## [TASK DETAILS]
Would you copy the material below word for word, beginning with its first line and ending with the line that contains "Caption: subjected to"?

•••

Paper: PMC4253428 (part 1 of 2)
Gene lists read by software from the paper's tables and supplementary files (Rummagene). Names were converted to human gene symbols, whatever the organism studied; row order is not kept.

Column: oncotarget-05-9199-s001.xlsx-Table_S3-Unnamed_6
Caption: updated list of genes coding for cell surface proteins was generated for this study (**Supplementary information Table S1**)
Paper: PMC12147625
Gene lists read by software from the paper's tables and supplementary files (Rummagene). Names were converted to human gene symbols, whatever the organism studied; row order is not kept.

Column: mmc1.docx-0-target
Genes (5): GAPDH, IL10, IL4, IL6, MT-CO2
Paper: PMC7962287
Source: Rummagene, which extracts columns of genes from supplementary tables. Genes are given as human symbols even where the study used another organism, and not in the table's order.

Column: 12885_2021_7942_MOESM3_ESM.xlsx-Table_S2-gene
Caption: subjected to NGS analysis using the 381-gene MasterView panel (3DMed Inc.) (Fig. 1, Table **S2**)  Additional file 3: Table S2. The somatic and germline mutations information of the 430 CRC patients
Genes (325): ABL1, ABL2, ACVR1B, ACVR2A, ADAM29, ADGRA2, AKT1, AKT2, ALK, AMER1, APC, AR, ARAF, ARFRP1, ARID1A, ARID1B, ARID2, ASXL1, ATM, ATR, ATRX, AURKA, AURKB, AXIN1, AXL, BAP1, BARD1, BCL2L1, BCL2L11, BCL6, BCOR, BCORL1, BLK, BLM, BRAF, BRCA1, BRCA2, BRD4, BTG1, CARD11, CBFB, CBL, CCN6, CCND1, CCND2, CCND3, CD274, CD79A, CD79B, CDC73, CDH1, CDK12, CDK4, CDK6, CDK8, CDKN1A, CDKN1B, CDKN2A, CDKN2B, CEBPA, CHD2, CHD4, CHEK1, CHEK2, CIC, CRBN, CREBBP, CRKL, CSF1R, CSNK1A1, CTCF, CTNNA1, CTNNB1, CUL3, CXCR4, CYLD, CYP2C19, CYP2D6, DAXX, DDR1, DDR2, DICER1, DNMT3A, DOT1L, DPYD, EGF, EGFR, EMSY, EP300, EPHA2, EPHA3, EPHA5, EPHA7, EPHB1, ERBB2, ERBB3, ERBB4, ESR1, ETV6, EZH2, FAM135B, FANCA, FANCC, FANCD2, FANCG, FAT1, FBXW7, FGF10, FGF14, FGF19, FGF23, FGF3, FGF4, FGF6, FGFR1, FGFR2, FGFR3, FGFR4, FGR, FH, FLCN, FLT1, FLT3, FLT4, FOXL2, FOXP1, FYN, GABRA6, GATA2, GATA3, GATA4, GATA6, GID4, GLI1, GLI2, GLI3, GNA11, GNA13, GNAQ, GNAS, GRIN2A, GRM3, GSK3B, HCK, HGF, HNF1A, HRAS, HSD3B1, HSP90AA1, IDH2, IGF1R, IL7R, INPP4B, IRF2, IRF4, IRS2, ITK, JAK1, JAK2, JUN, KAT6A, KDM5A, KDM5C, KDM6A, KDR, KEAP1, KEL, KIT, KLHL6, KMT2A, KMT2C, KMT2D, KRAS, LIMK1, LRP1, LRP1B, LZTR1, MAGI2, MAP2K1, MAP2K2, MAP2K4, MAP3K1, MAP4K5, MCL1, MDM4, MED12, MEF2B, MEN1, MET, MITF, MLH1, MPL, MS4A1, MSH2, MSH6, MST1R, MTOR, MUTYH, MYB, MYC, MYCL, MYCN, MYD88, NF1, NF2, NFKBIA, NKX2-1, NOTCH1, NOTCH2, NOTCH3, NRAS, NRG1, NRG3, NSD1, NTRK1, NTRK2, NTRK3, PAK3, PALB2, PAX5, PBRM1, PDCD1LG2, PDGFRA, PDGFRB, PIK3C2B, PIK3CA, PIK3CB, PIK3CD, PIK3CG, PIK3R1, PIK3R2, PKD2, PLCG2, PMS2, POLD1, POLE, PRDM1, PREX2, PRKAR1A, PRKCI, PRKN, PRSS8, PTCH1, PTEN, PTK2, PTK6, PTPN11, QKI, RAD50, RAD51, RAF1, RANBP2, RARA, RB1, RBM10, RET, RICTOR, RNF43, ROCK1, ROCK2, ROS1, RPTOR, RUNX1, RUNX1T1, RXRA, SDHA, SETD2, SF3B1, SIK1, SLIT2, SMAD2, SMAD3, SMAD4, SMARCA2, SMARCA4, SMARCB1, SMO, SNCAIP, SOCS1, SOX10, SOX9, SPEN, SPTA1, SRC, SRMS, STAG2, STAT3, STAT4, STK11, STK24, SUFU, SYK, TAF1, TBX3, TCF7L2, TEK, TENT5C, TET2, TGFBR2, TIE1, TNFRSF14, TNFSF11, TNK2, TOP1, TOP2A, TP53, TPMT, TSC1, TSC2, TSHR, TYK2, U2AF1, UGT1A1, VEGFA, VHL, WEE1, WEE2, WT1, XIAP, XPO1, YES1, ZBTB2, ZNF217, ZNF703, ZNF750

Column: 12885_2021_7942_MOESM5_ESM.xlsx-Supplementary_Table_S2_revised-variable
Caption: Additional file 5: Table S4. The Expression profiles of immune activation-related genes, immune checkpoint-related genes compared among four MSI/TMB subgroups
Genes (23): CD4, CD8A, CTLA4, CXCL10, CXCL9, EOMES, FAS, GBP1, GZMA, GZMB, HAVCR2, IFI16, IFI30, IFNG, IL15RA, IRF1, LAG3, PSMB9, STAT1, TAP1, TAP2, TBX21, VTCN1
Source: Rummagene, which extracts columns of genes from supplementary tables. Genes are given as human symbols even where the study used another organism, and not in the table's order.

•••

## [ANSWER SPACE]
Paper: PMC4253428 (part 1 of 2)
Gene lists read by software from the paper's tables and supplementary files (Rummagene). Names were converted to human gene symbols, whatever the organism studied; row order is not kept.

Column: oncotarget-05-9199-s001.xlsx-Table_S3-Unnamed_6
Caption: updated list of genes coding for cell surface proteins was generated for this study (**Supplementary information Table S1**)
Paper: PMC12147625
Gene lists read by software from the paper's tables and supplementary files (Rummagene). Names were converted to human gene symbols, whatever the organism studied; row order is not kept.

Column: mmc1.docx-0-target
Genes (5): GAPDH, IL10, IL4, IL6, MT-CO2
Paper: PMC7962287
Source: Rummagene, which extracts columns of genes from supplementary tables. Genes are given as human symbols even where the study used another organism, and not in the table's order.

Column: 12885_2021_7942_MOESM3_ESM.xlsx-Table_S2-gene
Caption: subjected to NGS analysis using the 381-gene MasterView panel (3DMed Inc.) (Fig. 1, Table **S2**)  Additional file 3: Table S2. The somatic and germline mutations information of the 430 CRC patients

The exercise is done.